El relato de un amor romántico, sacrificado. La heroína trágica sufre, es traicionada, pero es una buena esposa, lo importante es ser una buena esposa. En fin, parecía un intento por reivindicar el trabajo  y talento de la mujer en el mundo de la literatura, pero Joan Castleman (sí, con el apellido del marido) termina siendo una Mary Godwin o Collette del siglo XXI y no termina de desatarse de la figura de mujer abnegada. De hecho, los dos mejores momentos de la película (donde la actriz que encarna a Joan se luce) son justo los instantes donde está por estallar y al fin estalla, escupiéndole toda la verdad a su insulsa pareja. Y este último además, exhibe (y también lo rescato) el poder que tiene el oficio de la escritura como canalizador de tantos miedos, frustraciones, deseos, etc. Si pienso en el protagonismo de este elemento (literatura) es el gran motivo de supervivencia de Joan, quien a los 64 años, y como ella afirma con ironía , su ocupación es "fabricar reyes".

sábado, 18 de enero de 2020

Formación docente ininterrumpida

          Nadie discutiría que es lo mismo "gustar de la literatura" a "gustar de enseñar literatura". Para el primer gustar se precisa simplemente ser un buen lector. Con buen lector me refiero a leer y releer, comentar y subrayar, buscar y conseguir títulos inéditos, y llegar a conocer estilos y géneros por medio de la lectura profunda y variada,etc. Para el segundo gustar, se precisa ser un buen lector y saber estar frente a estudiantes, buscar formas amables de arrimarlos a la lectura de ficción o bien hacer innumerables intentos (malabares) para que sientan algo conocido como goce estético. Los objetivos o intenciones pueden variar de acuerdo al sujeto que cumple el rol de maestro, pero no existe una cualidad que sea suficiente.

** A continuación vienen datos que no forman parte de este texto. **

SRPRB: innate immunity interactions
Curated in InnateDB. Organism: Homo sapiens.

- ADRB2 interacts with SRPRB (physical association). coimmunoprecipitation, epithelial cell, embryonic kidney cell line, PMID 23798571; affinity chromatography technology, PMID 23798571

Si suponemos presentarnos como ejemplos a seguir, o exigimos grandes críticos literarios, lectores apasionados y participativos, quienes estamos frente a la clase TAMBIÉN ESTAMOS OBLIGADOS A SERLO. Es decir, tenemos que dedicarnos a leer mucho y variado, revisar lo antiguo, acercarnos a lo nuevo, y llevarlo al aula para compartir, y compartir esa misma práctica que procuramos enseñar. Algo así como ser consecuente con lo que predicamos. 

          Puede que todo lo anterior suene a consejo ingenuo o prédica anodina, pero he comprobado que funciona. Asumirnos como sujetos en formación continua no es una moda, es la manera más amable de generar un verdadero intercambio en el aula. 

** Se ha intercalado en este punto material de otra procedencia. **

Receptor: Gpc5
Organism: Mus musculus
Protein name: Glypican-5

Ligands in cell-cell communication lists:
1. Shh (Sonic hedgehog protein): listed by Baccin 2020, Cain 2020, ConnectomeDB2025, LIANA mouse consensus, OmniPath ligrecextra, Skelly 2018; inferred from the human pair; secreted ligand; curators' verdict: not expressed; PMID 21339334
2. Lrrtm4 (Leucine-rich repeat transmembrane neuronal protein 4): listed by ConnectomeDB2025; inferred from the human pair; PMID 23911103
3. Wnt3a (Protein Wnt-3a): listed by ConnectomeDB2025; inferred from the human pair; PMID 27157618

           Nosotros, los docentes ¿Con qué frecuencia escribimos cuentos? ¿Logramos un relato extenso? ¿Practicamos escritura de ficción? ¿Leemos la literatura de ficción que pretendemos que nuestros alumnos produzcan? ¿Conocemos de técnicas narrativas? ¿Armamos un corpus de relatos donde se apliquen/destaquen recursos narrativos que puedan tomar los estudiantes a la hora de escribir su cuento?
Lo primero que tenemos que pensar es qué importancia le damos nosotros a la lectura ¿Proponemos diversidad de textos? ¿Sugerimos una única forma de leer? ¿Le leemos a nuestro curso? ¿Los invitamos a realizar comentarios sobre lo que leen?

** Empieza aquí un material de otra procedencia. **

Pathway figure: De novo lipogenesis
Paper: Lipogenesis inhibitors: therapeutic opportunities and challenges. Battsetseg Batchuluun, et al. Nat Rev Drug Discov. 2022;21(4):283-305. PMC8758994, F1
Candidate Homo sapiens genes, from OCR of the figure and alias matching: IDH2, CIC, IDH1, ACSS2, FAS, ACLY

Caption: A series of coordinated enzymatic reactions takes place during fatty acid biosynthesis. Typically, pyruvate produced by glycolysis is converted in the mitochondrion into acetyl-CoA, which enters the tricarboxylic acid (TCA) cycle to produce citrate. In conditions of carbohydrate excess, citrate is exported to the cytosol by the citrate/isocitrate carrier (CIC) and is broken down to acetyl-CoA and oxaloacetate (OAA) by ATP-citrate lyase (ACLY). Acetyl-CoA is subsequently carboxylated by acetyl-CoA carboxylase (ACC) to generate malonyl-CoA, which is considered the first committed metabolic intermediate in fatty acid synthesis. Utilizing seven malonyl-CoA molecules and one acetyl-CoA primer, the synthesis of palmitate (16:0 fatty acid) is completed by repeating a cycle of condensation, reduction, condensation and dehydration catalysed by fatty acid synthase (FAS). An alternative carbon source of de novo lipogenesis (DNL) is acetate, which can be produced de novo from glucose through non-enzymatic and enzymatic reactions. Acetyl-CoA synthetase 2 (ACSS2) catalyses the reaction of acetate and CoA to form acetyl-CoA, which is subsequently used for fatty acid biosynthesis. With hypoxia or CIC deficiency another alternative pathway for DNL is reductive carboxylation of glutamine via cytosolic isocitrate dehydrogenase 1 (IDH1) and mitochondrial IDH2. αKG, α-ketoglutarate; ACP, acyl carrier protein; mKDH, mitochondrial ketoacid dehydrogenase; nKDH, nuclear ketoacid dehydrogenase; ROS, reactive oxygen species.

Con respecto a la escritura ¿Escribimos nosotros los textos que exigimos a nuestros estudiantes? ¿Escribimos a la par de ellos para –entre todos- ir sorteando dificultades, celebrando aciertos y generando sorpresas? Además de acercar textos que nutran la experiencia como lectores (y escritores en ciernes), podemos acercarlos a nuestro propio ejercicio de escritores/”correctores”. La tarea compartida genera una situación de paridad: la consigna es nueva para todos, a todos nos cuesta empezar, todos nos esforzamos (incluso el maestro) por hacer algo que nos deje contentos, al finalizar leemos las producciones.
Prueben ser un reflejo de lo que propugnan. No falla, o al menos hace el día a día (en las aulas) más amigo, más comunitario, más rico.